Background & Motivation¶
The performance scaling of VLMs heavily relies on increasing visual token sequence length: LLaVA-1.5 utilizes 576 visual tokens, whereas LLaVA-NeXT generates 2,880 tokens from a 672x672 image, while text tokens typically number only dozens or hundreds. Visual tokens vastly outnumber textual tokens, leading to immense computational and memory overheads that severely constrain practical deployment in edge computing and autonomous driving. Key Challenge: Image information is naturally much more sparse than text, yet VLMs deploy a number of visual tokens far exceeding the number of text tokens.

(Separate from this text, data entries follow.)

Organism: Homo sapiens
Source: Enrichr library Rummagene kinases
Set type: gene sets mined from supplementary tables of open-access papers
Resource: https://rummagene.com/

Genes (154):
AIFM1, ALOX15, BAX, BCL2, BID, BIRC2, BIRC3, BIRC8, CAMK2A, CAMK2B, CAMK2D, CAMK2G, CAPN1, CAPN2, CASP1, CASP8, CFLAR, CHMP1A, CHMP1B, CHMP2A, CHMP2B, CHMP3, CHMP4B, CHMP4BP1, CHMP4C,
CHMP5, CHMP6, CHMP7, CYBB, CYLD, DNM1L, EIF2AK2, FADD, FAF1, FAS, FASLG, FTH1, FTL, GLUD1, GLUD2, GLUL, H2AB1, H2AB2, H2AB3, H2AC12, H2AC18, H2AC19, H2AC20, H2AC21, H2AC25,
H2AC4, H2AC7, H2AC8, H2AJ, H2AX, H2AZ1, H2AZ2, HMGB1, HSP90AA1, HSP90AA4P, HSP90AB1, HSP90AB3P, IFNA1, IFNA10, IFNA13, IFNA14, IFNA16, IFNA17, IFNA2, IFNA21, IFNA4, IFNA5, IFNA6, IFNA7, IFNA8,
IFNAR1, IFNAR2, IFNB1, IFNG, IFNGR1, IFNGR2, IL1A, IL1B, IL33, IRF9, JAK1, JAK2, JAK3, JMJD7-PLA2G4B, MACROH2A1, MACROH2A2, MAPK10, MAPK8, MAPK9, MLKL, NLRP3, PARP1, PGAM5, PLA2G4A, PLA2G4B,
PLA2G4C, PLA2G4D, PLA2G4E, PLA2G4F, PPIA, PPID, PYCARD, PYGB, PYGL, PYGM, RBCK1, RIPK1, RNF103-CHMP3, RNF31, SHARPIN, SLC25A31, SLC25A4, SLC25A5, SMPD1, SPATA2, SPATA2L, SQSTM1, STAT1, STAT2, STAT3,
STAT4, STAT5A, STAT5B, STAT6, TICAM1, TICAM2, TLR3, TLR4, TNF, TNFAIP3, TNFRSF10A, TNFRSF10B, TNFRSF10C, TNFRSF10D, TNFRSF1A, TNFSF10, TRADD, TRAF2, TRAF5, TRPM7, TYK2, USP21, VDAC1, VDAC2, VDAC3,
VPS4A, VPS4B, XIAP, ZBP1

Set: PMC9305485-Table7.xlsx-necroptosis Related genes-RIPK3 RIPK3
Study: PMC9305485
microRNA: mmu-miR-192-3p
Species: Mus musculus
Database: DIANA-TarBase v9

Targets supported by HITS-CLIP (264):
Dipk2a, Rnf128, Scamp1, Rab43, Spty2d1, Elf2, Csrp1, Tlk1, Gatad2a, Ireb2, Auh, Cldn1, Gapdh, Arg1, Ttc38, Man2a1, Dcaf11, Prdx6, Ddx17, F2, Aass, Oplah, Chdh, Prodh2, Pnp,
Xtbd1, Tmem243, Atn1, Gars1, Pctp, Smim20, Mtch2, Copz1, Wdr3, Hpd, Pdk2, Prdx1, Ppp2r5a, Rab3gap1, Srrm2, Fbxw8, Arrdc3, Pdha1, Gpam, Flna, Atp2a2, Ago1, Fancb, Aqp1, Hectd1,
Sike1, Tns1, Lrp1, Myo1c, Septin11, Pcx, Ca5a, Slc30a7, Bahd1, Sf3b1, Snx17, Eps15, Tmem86b, Usp19, Ankrd52, Tmed7, Mdh2, Qki, Pofut4, Eprs1, Dnajb12, Pkd1, Mknk2, Pdcd4, Ralb,
Tango6, Herc4, Dusp6, Huwe1, Birc6, Atp13a3, Dhcr24, Zfp644, Grhpr, Eif2s2, Myo9b, Dcaf1, Cyp2c29, Gid4, Aox3, Lclat1, Pcf11, Ecpas, Cox6b1, Pgap2, Lamp1, Rmdn3, Serpina3k, Scp2, Ulk1,
Plekha6, Ddx3x, Herpud1, Cnot6l, Tln1, Arpc2, Fasn, Dhfr, Serinc1, Ccser2, Thoc3, Sephs1, Zfp706, Cse1l, Hsdl1, Acp5, Kansl1, Ehd4, Vps35, Amacr, Cdkal1, Gm20425, Copb1, Osbpl9, Prox1,
Vwa8, Zbtb10, Gcn1, Atp5f1b, Igf1, Lrpprc, Ythdf2, Spop, Slc41a2, Egfl7, Hacd3, Kpna1, Zmiz1, Dmgdh, Slc2a2, Cux1, Adam10, Sgk2, Tuba4a, Tob1, Sppl3, Traf4, Myo1e, Akap1, Tmem59,
Fga, Actr2, Mief2, Slc7a2, Fbxo3, Tcn2, Fgg, Polrmt, Cyrib, Skic3, Slc25a22, Otud4, Top2b, Abca5, Actb, Sanbr, Marchf5, Ercc3, Hip1r, Glt28d2, Zfp292, Keap1, Mrc1, Ppp1r37, Sds,
Fam120b, Ugdh, Fgd6, Arfgef1, Man1a, Crebrf, Slc35h1, Maged1, Akap9, Hook2, Prelid3b, Letm1, Xrcc1, Prpf8, Map3k5, Srcap, Tnpo1, Cluh, Etl4, Hmgcs1, Polr2b, Slc35b2, Mia2, Acsl4, Ndufv1,
Slc25a3, Eif4a2, Amdhd1, Cpq, Vcl, Adk, Dab2, Retreg2, Syne2, Dync1h1, Aldh2, Efr3a, G6pc1, Lrrk2, Degs1, Pfdn4, Ephb4, Tmed9, Virma, Trrap, Egfr, Vmp1, Tmem65, Cblc, Psmb8,
Afg3l1, Ehhadh, Cnot2, Atp5f1a, Chd1, Kmt2c, Bltp2, Trp53inp2, Ing4, Hcfc2, Nfs1, Med1, Abracl, Trim44, Slc16a7, Qars1, Khk, Mlh1, Copa, Asph, Zyg11a, Ankrd17, Rgp1, Gpd1, Ppp1r3b,
Mast2, Epb41l5, Hsp90ab1, Ubr4, Entpd5, Ralgapb, Gcdh, Macroh2a1, Peak1, Hpse, Flt4, Cps1, Aadat, Eno1
REL, WNT5A, KDM4B, MDM2, NCOA6, CNOT6, KCTD20, ZNF136, ATP13A3, SYT4, RB1CC1, ADAM10, DNM3, ARHGAP12, CCNT2, PIK3CD, RALGAPB, BRD8, AP2B1, ZFP36L1, SF3B6, SLC35E1, ALG10B, ARHGAP5, SIRAL2,
GPRASP1, UHMK1, SMAP1, YLPM1, NUP50, ZBTB5, SLC7A11, RNF145, LAMTOR3, TNFRSF21, ZNF12, POT1, RAB7A, TENT5A, NUDT16, FBXL5, LPP, PPRC1, ARPC5, SLC35F6, FBXO38, GMFB, SURF4, FAABTP, XRN1,
SACM1L, THAP6, TJAP1, MIER3, TRAPPC10, GK5, DUSP3, BLOC1S6, CDC42SE2, KTN1, GNA13, AC244197.3, RASSF8, CLIC4, TGFBR1, PSD3, HSDL1, ZNF518A, SPRTN, ATP9A, RBSN, CCDC6, RASSF2, VANGL1, SLC23A2,
FOXO3, GLRX2, LRP6, B2M, ARHGAP35, KIF5C, GNG2, ZMYM1, PLEKHH3, DIP2C, PIK3C2A, GOLM1, AKAP12, CIAO1, GIT1, ADAM19, SEPTIN5, ILF3, HLF, YY1AP1, FRMD4A, CDK12, HACD3, TRIM25, SELENOS,
MTX3, DPYSL5, MACC1, VGLL3, RREB1, CDC73, PRKAR1A, PIP5K1C, MON2, ZFX, ELK4, EIF2AK2, BTG2, EIF2S3, TSPYL1, UFM1, FYTTD1, EPG5, FAM20B, LRPAP1, GHITM, PKN2, MTURN, KLF5, MTAP,
AC132217.2, CAPRIN1, FTO, CLASP2, RABL3, TNRC6B, CNOT11, RIMKLB, CCNE1, KIF3A, MRPS7, TRIM37, GRIA2, CKS2, EIF5, KDM2A, PPP2R1B, GPR107, GPRASP2, NCBP2, INSIG1, PPP1R2, PKDCC, ZNHIT6, FRMD6,
CRTAP, ZC3H6, BRD2, EVI5, ADNP, RANBP6, ACTR3, TULP4, BUD23, TSPAN13, PCBD2, USP7, UBXN2A, FKBP4, BAMBI, EEIG2, PSIP1, RANBP1, FLVCR1, BZW1, MCMBP, IL21R, GMEB2, TNFRSF10D, SRRM1,
TMEM203, BMPR2, SLC30A6, CDIP1, CALM3, FOXG1, IGF2R, SRSF1, PPM1A, ESRP1, DCUN1D4, PNP, SLC25A36, NCOA1, SRPK2, BLOC1S2, HP1BP3, SSX2IP, SEC24A, SEPTIN7, SMG7, LPGAT1, SLC38A9, HNRNPH1, TP53,
TOMM20, DCAF17, SEMA3D, NEGR1, DPP4, TBL1XR1, TLL1, PCF11, YWHAB, TRAK2, CEMIP2, FBXL20, TBPL1, CALU, ZHX2, AFG2A, ARID2, TOGARAM1, UTP14C, CNTN2, CSNK1A1, BTLA, AMOT, UBE2Q2, ANKRD52,
AFTPH, CAMKK2, CCDC47, ABCC3, STAMBP, GPRC5A, RPE, SYVN1, KPNA6, ZNF768, SPDL1, HNRNPLL, DZIP1, CNTNAP4, CAP1, TMEM184A, CAVIN1, LMTK2, ASAP2, MTMR4, PSMD12, CMTM6, RAP1A, SELENOT, SV2B,
ZNF607, PELP1, COQ7, BRPF3, SRSF2, KDM5A, HIPK1, ZNF320, CAV1, APOLD1, SUZ12, NSD1, GJC1, USP20, RC3H1, PHAX, MPPED1, TMED4, TDG, LARP4, CPLX2, WDR36, NIBAN2, ATF7IP, MKLN1,
SIGMAR1, PLPBP, PKMYT1, UTP11, RYR2, MCRS1, ICMT, EPHB4, MET, UNKL, MGAT4A, KDM3A, PABIR2, ARHGEF18, EPM2AIP1, PPP6C, MATR3, HIF1AN, SPINT2, ASAP1, TMEM9B, IFT70A, HSPA2, CASP2, ACP1,
BLCAP, RUNX3, LRP8, FSTL1, MIOS, CPSF7, CMBL, FNDC3B, CDKN1A, DR1, BCL2L2-PABPN1, KLHL42, RBM14-RBM4, MYSM1, COX18, COG1, NABP1, CTSS, SEC23A, CTNND1, YTHDF1, RAPGEF5, NUP42, NPAS2, TSN,
DDX3X, TRUB1, TLCD5, DEK, FZD4, EDEM3, ARHGAP32, CNOT7, TCP11L1, ZNF28, BRCC3, VLDLR, BLOC1S5, MAPK1, FBXO3, TOR1AIP1, CDK1, EIF1AX, MED1, LRBA, DNAJB12, FAM111A, DTX3L, DCAF7, RNF146,
SRSF3, DAZAP2, CLDN12, RUNX1, PTX3, DEPDC1B, DTL, NOVA2, ACSL3, UNG, SLC12A2, ARFIP1, TMEM33, CHP1, TRIM59, PHB2, PITPNA, SLC30A7, MDK, SYPL1, PDE12, NR2C2, PAPSS2, ANKS1A, SFMBT2,
CITED2, SPRED1, XPOT, PDHX, ARHGEF12, TFG, SIAH1, PUM1, GANAB, SGPL1, EIF3J, LMO3, FBXW11, RAPGEF6, KMT2A, MAPKAPK2, PELI1, RCN2, ZNF714, F3, CR2, PHTF2, SOX2, AL139011.2, USP22,
CHST10, ABI3BP, PLXNA2, NDFIP1, WDR44, PCGF6, HOXD1, EMP1, DUS4L-BCAP29, TRAM1, DCAF16, FBXO28, TSEN15, FAM114A1, BCL11A, SCAF11, FOXN2, PFKFB3, CCNI, C4orf46, TRIM11, SLC25A37, QARS1, SLC2A4RG, HNRNPK,
NDUFA9, APEX1, CBL, GSKIP, BECN1, ZSWIM4, SSR1, LDLR, MEX3C, EGFR, AP000781.2, GJA1, WWTR1, CDC37, G3BP2, DDX17, TEX261, WDR76, RNF10, IRF4, EEA1, SKA2, C5orf24, ZNF664, RALA,
SLC35F5, MSN, SPRY4, DDX21, OLFM3, SLC9A6, CRNKL1, SLC16A3, ARF4, GOLPH3L, MRPL19, PCDHB9, CDS2, OTUB1, TAF5L, MAZ, ZBTB38, RBM4, CBX5, WAC, GPATCH2L, FKBP1A, AGL, TRIAP1, NTRK2,
H1-0, GRSF1, TACC1, FAM168B, WDR82, NME4, JPT2, NFE2L1, LDLRAD3, WDR37, HNRNPA2B1, CHST3, RBPJ, ATMIN, DBR1, PRKCI, SMAD7, PIM3, PRPF40A, DNAJB6, LRIG1, C11orf24, SPIN1, ABCC4, CDK6,
CANT1, NIN, XPNPEP3, L2HGDH, CCDC93, NEXN, SELENOH, RNF125, SEL1L, ZNF805, LAMC1, SERPINB9, FOXJ3, HSPA4, SOS2, TMEM41B, RAPGEF2, GRWD1, H2AZ2, RGMB, PPP1CB, TMEM65, PARVA, TMED9, ABI2,
SLC7A2, BTBD1, VCF1, ZNF503, ZDHHC18, CREBL2, OTUD7B, ASCC3, LAMP2, TMEM184C, E2F3, TARS1, RFK, RIMS1, UBE2G1, ABHD2, ARID5B, ZNF217, PMEPA1, SMAD9, UBE2K, AKAP13, TM9SF3, C8orf33, BCL7A,
EXOC1, POLR2M, ALG11, DCAF8, CELSR3, ATG14, ACOX1, SIPA1L3, SLAMF6, FKTN, SRSF10, TFPI, ZNF281, PLP2, KIF2A, MFN1, ELF1, ACTR2, VAMP3, PHC3, IGF2, KMT2D, MTA2, TXNDC5, BCAP31,
UHRF2, CEMIP, BAZ2A, TMEM38B, PGAP1, SENP2, TIGAR, PPP1R15B, GLOD4, TRIM22, SOX9, FURIN, CTR9, DCUN1D5, CAMK2A, REXO1, MIGA1, CUL4A, BCOR, MXRA7, SUMF2, PEX19, HAUS3, KRR1, ZXDA,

Limitations of Prior Work: Existing methods (e.g., FastV, SparseVLM) rely on text-visual attention within LLM layers to progressively prune visual tokens. However, these methods suffer from a fundamental drawback—vision encoders have already aggregated information into a few "surrogate tokens" whose locations often do not align with the salient regions in the image (potentially appearing in the background or boundaries). Consequently, selection methods based on text alignment fail to select tokens containing sufficient actual information. Key Insight of VisionZip: Select the most informative tokens directly at the output of the vision encoder in a text-independent manner.
Method¶
Overall Architecture¶
VisionZip inserts a lightweight token compression module between the vision encoder and the LLM. First, \(K\) "Dominant Tokens" are selected based on the internal attention scores of the vision encoder. Then, the remaining tokens are grouped and merged into \(M\) "Contextual Tokens" through similarity matching. Ultimately, only the compressed \(K+M\) tokens are fed into the LLM. The entire pipeline is training-free, and optionally, the projector can be fine-tuned with a small amount of data to further boost performance.
Key Designs¶
-
Dominant Token Selection:
- Function: Filters out the core tokens aggregating the most information from the output of the vision encoder.

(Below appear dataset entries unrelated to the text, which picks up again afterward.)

histone exchange (GO:0043486)
Caenorhabditis elegans, WormEnrichr library GO Biological Process AutoRIF

Set type: genes linked to the term through PubMed papers that mention both

Genes (16):
lab-1 sep-1 air-2 htz-1 sgo-1 mix-1 atz-1 mys-1 xnd-1 coh-3 rec-8 gsp-1 sos-1 htas-1 gsp-2 smc-4
Set: PMC9052922-2020 267096 NAPOLI TABS7 SUPPL.xlsx-EnrichR PT-TTK Bound TTK
Species: Homo sapiens
Database: Enrichr library Rummagene kinases
Study: PMC9052922
Set type: gene sets mined from supplementary tables of open-access papers
Resource: https://rummagene.com/

Genes (15):
CSE1L DEPDC1 DESI2 DLGAP5 DTL FANCD2 LIN9 MIS18BP1 MSH2 NCAPG NIF3L1 SMC2 SRSF10 VRK1 XPO1
GO term: cellular detoxification of aldehyde
Species: Schizosaccharomyces pombe
Database: Gene Ontology annotations
Description: Any process carried out at the cellular level that reduces or removes the toxicity of an aldehyde. These may include transport of aldehydes away from sensitive areas and to compartments or complexes whose purpose is sequestration of the toxic substance.
Identifier: GO:0110095
Parent terms: is a cellular detoxification; part of cellular response to aldehyde
Child terms with annotated genes: formaldehyde catabolic process (3); cellular detoxification of methylglyoxal (10)
Aspect: biological process
Evidence codes: IBA biological aspect of ancestor; ISS sequence or structural similarity; TAS traceable author statement

Genes annotated directly (7):
- SPOM_SPCC663.09C (dehydrogenase): involved in, ISS PMID:29034432
- SPOM_SPCC663.08C (short chain dehydrogenase): involved in, ISS PMID:29034432
- atd3 (betaine-aldehyde dehydrogenase Atd3): involved in, IBA
- osr1 (dehydrogenase): involved in, ISS PMID:29034432
- SPOM_SPAC5H10.04 (NADPH dehydrogenase): involved in, TAS PMID:16820484
- SPOM_SPCC24B10.20 (dehydrogenase): involved in, ISS PMID:29034432
- SPOM_SPBC8E4.04 (aldo/keto reductase): involved in, ISS

Further genes annotated to more specific terms (13):
fmd1, fmd3, glo2, hsp3101, hsp3102, hsp3103, hsp3104, hsp3105, sdj1, SPOM_SPAC186.08C, SPOM_SPAC29B12.13, SPOM_SPAC513.07, SPOM_SPCC13B11.03C
# GO0048407 platelet derived growth factor binding

Organism: Rattus norvegicus
Source: miEAA, miRWalk GO mature

microRNAs (2):
- rno-miR-133a-3p
- rno-miR-29b-3p
abdominal 5 lateral monoscolopidial chordotonal organ lch1
Drosophila melanogaster, FlyBase phenotype annotations (phenotypic class, or the anatomical structure affected)

Any abdominal lateral monoscolopidial chordotonal organ lch1 (FBbt:00002823) that is part of some abdominal segment 5 (FBbt:00000026).

Identifier: FBbt:00002828
Parent terms: is a abdominal lateral monoscolopidial chordotonal organ lch1; part of larval abdominal segment 5

Genes whose perturbation gives this phenotype (2):
- lola (longitudinals lacking): lola<5D2> PMID:8050351; lola<2B13> PMID:8050351
- Nrg (Neuroglian): Nrg<l10> (heat sensitive) PMID:9058324
hemangioblastoma
Mus musculus, Alliance of Genome Resources disease annotations

A benign tumor of the nervous system that may occur sporadically or in association with VON HIPPEL-LINDAU DISEASE. It accounts for approximately 2% of intracranial tumors, arising most frequently in the cerebellar hemispheres and vermis. Histologically, the tumors are composed of multiple capillary and sinusoidal channels lined with endothelial cells and clusters of lipid-laden pseudoxanthoma cells. Usually solitary, these tumors can be multiple and may also occur in the brain stem, spinal cord, retina, and supratentorial compartment. Cerebellar hemangioblastomas usually present in the third decade with INTRACRANIAL HYPERTENSION, and ataxia. (From DeVita et al., Cancer: Principles and Practice of Oncology, 5th ed, pp2071-2)

Identifier: DOID:5241
Synonyms: capillary hemangioblastoma; hemangioblastomas; Multiple Hemangioblastoma; multiple hemangioblastomas
Parent terms: is a hemangioma; is a capillary hemangioma
Child terms with annotated genes: von Hippel-Lindau disease (6)
Evidence codes: IEA electronic annotation

Associated genes (4):
- Cxcr4 (C-X-C motif chemokine receptor 4): marker via orthology, IEA based on CXCR4 (Hsa)
- Dll4 (delta like canonical Notch ligand 4): marker via orthology, IEA based on DLL4 (Hsa)
- Hey1 (hairy/enhancer-of-split related with YRPW motif 1): marker via orthology, IEA based on HEY1 (Hsa)
- Notch4 (notch 4): marker via orthology, IEA based on NOTCH4 (Hsa)

Further genes annotated to more specific terms (6):
Epas1, Mmp3, Vhl, Slc18a1, Hif1a, Ccnd1
Organism: Rattus norvegicus
Source: miEAA, GO Annotations indirect mature

microRNAs (1):
rno-miR-132-3p

microRNA set: ventricular system development (GO:0021591)
Gene list: GOBP_FUSION_OF_SPERM_TO_EGG_PLASMA_MEMBRANE_INVOLVED_IN_SINGLE_FERTILIZATION
Species: Homo sapiens
Database: MSigDB 2026.2.Hs, GO biological process
Description: fusion of sperm to egg plasma membrane involved in single fertilization
Exact source: GO:0007342

Members (27):
- SPACA3 (sperm acrosome associated 3)
- DCST2 (DC-STAMP domain containing 2)
- SPESP1 (sperm equatorial segment protein 1)
- SPAM1 (sperm adhesion molecule 1)
- LYZL4 (lysozyme like 4)
- SERPINA5 (serpin family A member 5)
- IZUMO1 (izumo sperm-oocyte fusion 1)
- CD9 (CD9 molecule)
- FIMP1 (fertilization-influencing membrane protein 1)
- SPACA5 (sperm acrosome associated 5)
- GLIPR1L1 (GLIPR1 like 1)
- SPACA5B (sperm acrosome associated 5B)
- IZUMO1R (IZUMO1 receptor, JUNO)
- FREY1 (Frey regulator of sperm-oocyte fusion 1)
- NOX5 (NADPH oxidase 5)
- SOFU1 (sperm-oocyte fusion factor 1)
- ADAM2 (ADAM metallopeptidase domain 2)
- CRISP1 (cysteine rich secretory protein 1)
- WDR54 (WD repeat domain 54)
- SPPL2C (signal peptide peptidase like 2C)
- SPATA46 (spermatogenesis associated 46)
- ROPN1B (rhophilin associated tail protein 1B)
- TMEM95 (transmembrane protein 95)
- DCST1 (DC-STAMP domain containing 1)
- SPACA6 (sperm acrosome associated 6)
- LYZL6 (lysozyme like 6)
- EQTN (equatorin)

- Mechanism: Evaluates each token's importance using the attention scores from the second-to-last layer of the vision encoder. For models with a CLS token (e.g., CLIP), it selects the top-\(K\) tokens most attended to by the CLS token; for models without a CLS token (e.g., SigLIP), it computes the average attention each token receives from all other tokens and selects the top-\(K\).

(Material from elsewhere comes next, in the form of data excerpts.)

leukocyte chemotaxis
Canis lupus familiaris, Gene Ontology annotations

The movement of a leukocyte in response to an external stimulus.

Identifier: GO:0030595
Synonyms: immune cell chemotaxis; leucocyte chemotaxis
Parent terms: is a leukocyte migration; is a cell chemotaxis
Child terms with annotated genes: leukocyte chemotaxis involved in inflammatory response (3); dendritic cell chemotaxis (4); monocyte chemotaxis (11); mast cell chemotaxis (1); macrophage chemotaxis (6); lymphocyte chemotaxis (17); granulocyte chemotaxis (45)
Aspect: biological process
Evidence codes: IBA biological aspect of ancestor; IEA electronic annotation

Genes annotated directly (1):
- GPR183 (G protein-coupled receptor 183): involved in, IBA; IEA

Genes annotated directly: involved in, IEA (4):
CX3CR1 CXCL17 GPR25 IL16

Further genes annotated to more specific terms (67):
- CCL22 (C-C motif chemokine ligand 22)
- CX3CL1 (C-X3-C motif chemokine ligand 1)
- CCR7 (C-C motif chemokine receptor 7)
- JAML (junction adhesion molecule like)
- SLC12A2 (solute carrier family 12 member 2)
- AGTR1 (angiotensin II receptor type 1)
- SYK (spleen associated tyrosine kinase)
- CCL1 (C-C motif chemokine ligand 1)
- CCL5 (C-C motif chemokine ligand 5)
- CXCL11 (C-X-C motif chemokine ligand 11)
- EDNRB (endothelin receptor type B)
- CXCL16 (C-X-C motif chemokine ligand 16)
- CORO1C (coronin 1C)
- ADGRE2 (adhesion G protein-coupled receptor E2)
- CXCL8 (C-X-C motif chemokine ligand 8)
- A0A8I3SA57
- FFAR2 (free fatty acid receptor 2)
- CCL4 (chemokine (C-C motif) ligand 4)
- LOC106557449 (alveolar macrophage chemotactic factor-like)
- CCL26 (C-C motif chemokine ligand 26)
- GBF1 (golgi brefeldin A resistant guanine nucleotide exchange factor 1)
- CXCL13 (C-X-C motif chemokine ligand 13)
- LOC480601 (regakine-1-like)
- TAFA4 (TAFA chemokine like family member 4)
- TREM1 (triggering receptor expressed on myeloid cells 1)
- CCL16 (C-C motif chemokine ligand 16)
- FLT1 (fms related receptor tyrosine kinase 1)
- PDGFB (platelet derived growth factor subunit B)
- CCR2 (C-C motif chemokine receptor 2)
- AGTR2 (angiotensin II receptor type 2)
- PLEC (plectin)
- CCL25 (C-C motif chemokine ligand 25)
- CXCL10 (C-X-C motif chemokine ligand 10)
- CCL21 (C-C motif chemokine ligand 21)
- CCL7 (C-C motif chemokine ligand 7)
- ALOX5 (arachidonate 5-lipoxygenase)
- FCER1G (Fc epsilon receptor Ig)
- HSD3B7 (hydroxy-delta-5-steroid dehydrogenase, 3 beta- and steroid delta-isomerase 7)
- CXCR2 (C-X-C motif chemokine receptor 2)
- CCR1 (chemokine (C-C motif) receptor 1)
- GPR15LG (G protein-coupled receptor 15 ligand)
- GAS6 (growth arrest specific 6)
- KIT (KIT proto-oncogene, receptor tyrosine kinase)
- A0A8I3MUT0
- SRP54 (signal recognition particle 54)
- CCL3 (chemokine (C-C motif) ligand 3)
- CKLF (chemokine like factor)
- PPBP (pro-platelet basic protein (chemokine (C-X-C motif) ligand 7))
- CCL2 (C-C motif chemokine ligand 2)
- CCL24 (C-C motif chemokine ligand 24)
- SLAMF8 (SLAM family member 8)
- PTPRO (protein tyrosine phosphatase receptor type O)
- LOC119881359 (nuclear pore-associated protein 1-like)
- CXADR (CXADR Ig-like cell adhesion molecule)
- CCL28 (C-C motif chemokine ligand 28)
- ITGB2 (integrin subunit beta 2)
- CTSG (cathepsin G)
- MSMP (microseminoprotein, prostate associated)
- CCL13 (chemokine (C-C motif) ligand 13)
- PIKFYVE (phosphoinositide kinase, FYVE-type zinc finger containing)
- S100A9 (S100 calcium binding protein A9)
- LGALS3 (galectin 3)
- ANXA1 (annexin A1)
- SCG2 (secretogranin II)
- CCL19 (C-C motif chemokine ligand 19)
- CCL8 (C-C motif chemokine ligand 8)
- A0A8I3N5L4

- Design Motivation: Visualization analysis reveals that after the middle layers of the vision encoder, attention sharply converges to a few tokens. By the second-to-last layer (the layer typically selected for VLMs), attention and information are highly concentrated on an extremely small number of "dominant tokens." These tokens naturally preserve the vast majority of image information.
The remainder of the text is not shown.